::: EXERCISE DATA :::

WRKY transcription factor, plant, and Eukaryotic aspartyl protease: A0A453CWR9 (Uncharacterized protein); A0A453J5C6 (Peptidase A1 domain-containing protein); A0A453KD60 (WRKY domain-containing protein); A0A453PBR2 (WRKY domain-containing protein); A0A453QN28 (WRKY domain-containing protein); A0A453SEF4 (AP2/ERF domain-containing protein)
Zn-cluster domain, and Multi-multicellular organism process: A0A453EAG1 (F-box domain-containing protein); A0A453FTT0 (WRKY domain-containing protein); A0A453KGZ0 (Uncharacterized protein); A0A453M3F8 (WRKY domain-containing protein); A0A453MBT0 (Uncharacterized protein); A0A453PVN1 (Uncharacterized protein)
Mixed, incl. MATH domain, and Regulation of seed germination: A0A452XG76 (WD_REPEATS_REGION domain-containing protein); A0A452YEE4 (Uncharacterized protein); A0A452YNQ1 (Uncharacterized protein); A0A452ZSR5 (Uncharacterized protein); A0A453DSA5 (WRKY domain-containing protein); A0A453HPI5 (AP2/ERF domain-containing protein)
Mixed, incl. Photosystem II oxygen evolving complex, and Photosystem II repair: A0A452XW91 (TPT domain-containing protein); A0A452YJS2 (Uncharacterized protein); A0A452YR75 (Uncharacterized protein); A0A452Z2I6 (TPM_phosphatase domain-containing protein); A0A452ZIS6 (Uncharacterized protein); A0A453AHE2 (TPM_phosphatase domain-containing protein); A0A453AS73 (Uncharacterized protein); A0A453B4P6 (Uncharacterized protein); A0A453B8V4 (Uncharacterized protein); A0A453BD12 (Uncharacterized protein); A0A453BDT0 (ANK_REP_REGION domain-containing protein); A0A453BIL6 (Uncharacterized protein); A0A453BR55 (Uncharacterized protein); A0A453C0L5 (PsbP domain-containing protein); A0A453CBC4 (PsbP domain-containing protein); A0A453CH33 (Uncharacterized protein); A0A453CU10 (PAP_fibrillin domain-containing protein); A0A453EJV1 (TPT domain-containing protein); A0A453FJY1 (CAAD domain-containing protein); A0A453FQZ3 (PsbP domain-containing protein); A0A453G0X8 (Uncharacterized protein); A0A453G7F4 (Uncharacterized protein); A0A453G9N7 (Uncharacterized protein); A0A453GCI1 (Rhodanese domain-containing protein); A0A453GGP5 (PsbP domain-containing protein); A0A453GMP6 (Uncharacterized protein); A0A453HPN5 (FHA domain-containing protein); A0A453IHS8 (Uncharacterized protein); A0A453J395 (VKc domain-containing protein); A0A453J7F0 (Protein-ribulosamine 3-kinase, chloroplastic); A0A453JER6 (Uncharacterized protein); A0A453JLR5 (Epimerase domain-containing protein); A0A453JX44 (Uncharacterized protein); A0A453JYE6 (PsbP domain-containing protein); A0A453K3I8 (J domain-containing protein); A0A453KJA1 (Rhodanese domain-containing protein); A0A453KL11 (Uncharacterized protein); A0A453LC84 (Uncharacterized protein); A0A453LT08 (Uncharacterized protein); A0A453MBY3 (Uncharacterized protein); A0A453MKN8 (Uncharacterized protein); A0A453MSG6 (Uncharacterized protein); A0A453N0M4 (Uncharacterized protein); A0A453P047 (Uncharacterized protein); A0A453P409 (GLTP domain-containing protein); A0A453PZ26 (Uncharacterized protein); A0A453Q5W7 (Uncharacterized protein); A0A453QHD0 (Uncharacterized protein); A0A453RAX0 (Uncharacterized protein); A0A453RJB6 (PsbP domain-containing protein); A0A453RK17 (PsbP domain-containing protein); A0A453RRP5 (Glutaredoxin domain-containing protein); A0A453RT04 (Uncharacterized protein); A0A453RTW6 (PPIase cyclophilin-type domain-containing protein); A0A453S150 (Uncharacterized protein); A0A453S1K0 (DUF4033 domain-containing protein); A0A453S8P5 (Uncharacterized protein); A0A453T4I8 (Uncharacterized protein)
A KEGG organism pathway
Organism: Limosilactobacillus gastricus (Prokaryotes > Bacteria > Bacilli > Limosilactobacillus)

Interactions and regulation (reference wiring, genes placed by orthology)
* LG045_00530 [desK] activates LG045_00535 [desR] by phosphorylation.
* walK activates LG045_00075 [vicR] by phosphorylation.
* LG045_05875 [arlS] activates LG045_05880 [arlR] by phosphorylation.
* LG045_00995 [lytS] activates LG045_01000 [lytT] by phosphorylation.
* LG045_01000 [lytT] induces expression of LG045_01005 [lrgA] and LG045_01010 [lrgB].
* LG045_07925 [agrC]/LG045_08375 [agrC] activates LG045_07920 [agrA]/LG045_08370 [agrA] by phosphorylation.

Genes
* LG045_00350: transcriptional regulator [K07658]
* pstS (LG045_00355): phosphate ABC transporter substrate-binding protein PstS family protein [K02040]
* LG045_00100: PDZ domain-containing protein [K04771; EC 3.4.21.107]
* walK (LG045_00080): cell wall metabolism sensor histidine kinase WalK [K07652; EC 2.7.13.3]
* LG045_00075: response regulator [K07668]
* dnaA (LG045_00005): chromosomal replication initiator protein DnaA [K02313]
* dltA (LG045_00330): D-alanine--poly(phosphoribitol) ligase subunit DltA [K03367; EC 6.1.1.13]
* dltB (LG045_00325): D-alanyl-lipoteichoic acid biosynthesis protein DltB [K03739]
* dltC (LG045_00320): D-alanine--poly(phosphoribitol) ligase subunit DltC [K14188; EC 6.1.1.13]
* dltD (LG045_00315): D-alanyl-lipoteichoic acid biosynthesis protein DltD [K03740]
* LG045_05875: HAMP domain-containing protein [K18940; EC 2.7.13.3]
* LG045_05880: response regulator [K18941]
* citC (LG045_07505): [citrate (pro-3S)-lyase] ligase [K01910; EC 6.2.1.22]
* citD (LG045_07500): citrate lyase acyl carrier protein [K01646]
* citE (LG045_07495): citrate (pro-3S)-lyase subunit beta [K01644; EC 4.1.3.34]
* citF (LG045_07490): citrate lyase subunit alpha [K01643; EC 2.8.3.10]
* LG045_04750: hypothetical protein [K05964; EC 2.7.7.61]
* citX (LG045_07485): citrate lyase holo-[acyl-carrier protein] synthase [K05964; EC 2.7.7.61]
* LG045_04745: triphosphoribosyl-dephospho-CoA synthase CitG [K13927; EC 2.7.7.61, 2.4.2.52]
* LG045_07510: NAD-dependent malic enzyme [K00027; EC 1.1.1.38]
* LG045_00995: sensor histidine kinase [K07704; EC 2.7.13.3]
* LG045_01000: response regulator [K07705]
* LG045_01005: murein hydrolase regulator LrgA [K05338]
* LG045_01010: antiholin LrgB [K05339]
* LG045_07925: GHKL domain-containing protein [K07706; EC 2.7.13.3]
* LG045_08375: GHKL domain-containing protein [K07706; EC 2.7.13.3]
* LG045_07920: response regulator [K07707]
* LG045_08370: response regulator [K07707]
* LG045_00530: hypothetical protein [K07778; EC 2.7.13.3]
* LG045_00535: response regulator [K07693]
* glnA (LG045_05720): type I glutamate--ammonia ligase [K01915; EC 6.3.1.2]
* LG045_04270: acetyl-CoA C-acyltransferase [K00626; EC 2.3.1.9]
* LG045_03775: cytochrome ubiquinol oxidase subunit I [K00425; EC 7.1.1.7]
* LG045_07985: low molecular weight phosphotyrosine protein phosphatase [K25307; EC 3.1.3.48]
* LG045_00200: UDP-N-acetylglucosamine 2-epimerase (non-hydrolyzing) [K01791; EC 5.1.3.14]

The pathway described above: Two-component system - Limosilactobacillus gastricus
KEGG pathway lgas02020
Class: Environmental Information Processing > Signal transduction

Two-component signal transduction systems enable bacteria to sense, respond, and adapt to changes in their environment or in their intracellular state. Each two-component system consists of a sensor protein-histidine kinase (HK) and a response regulator (RR). In the prototypical two-component pathway, the sensor HK phosphorylates its own conserved His residue in response to a signal(s) in the environment. Subsequently, the phosphoryl group of HK is transferred onto a specific Asp residue on the RR. The activated RR can then effect changes in cellular physiology, often by regulating gene expression. Two-component pathways thus often enable cells to sense and respond to stimuli by inducing changes in transcription.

:::

Count every line of the entries that holds the string "gastricus". Please answer with the count alone.

> [TASK RESPONSE]
2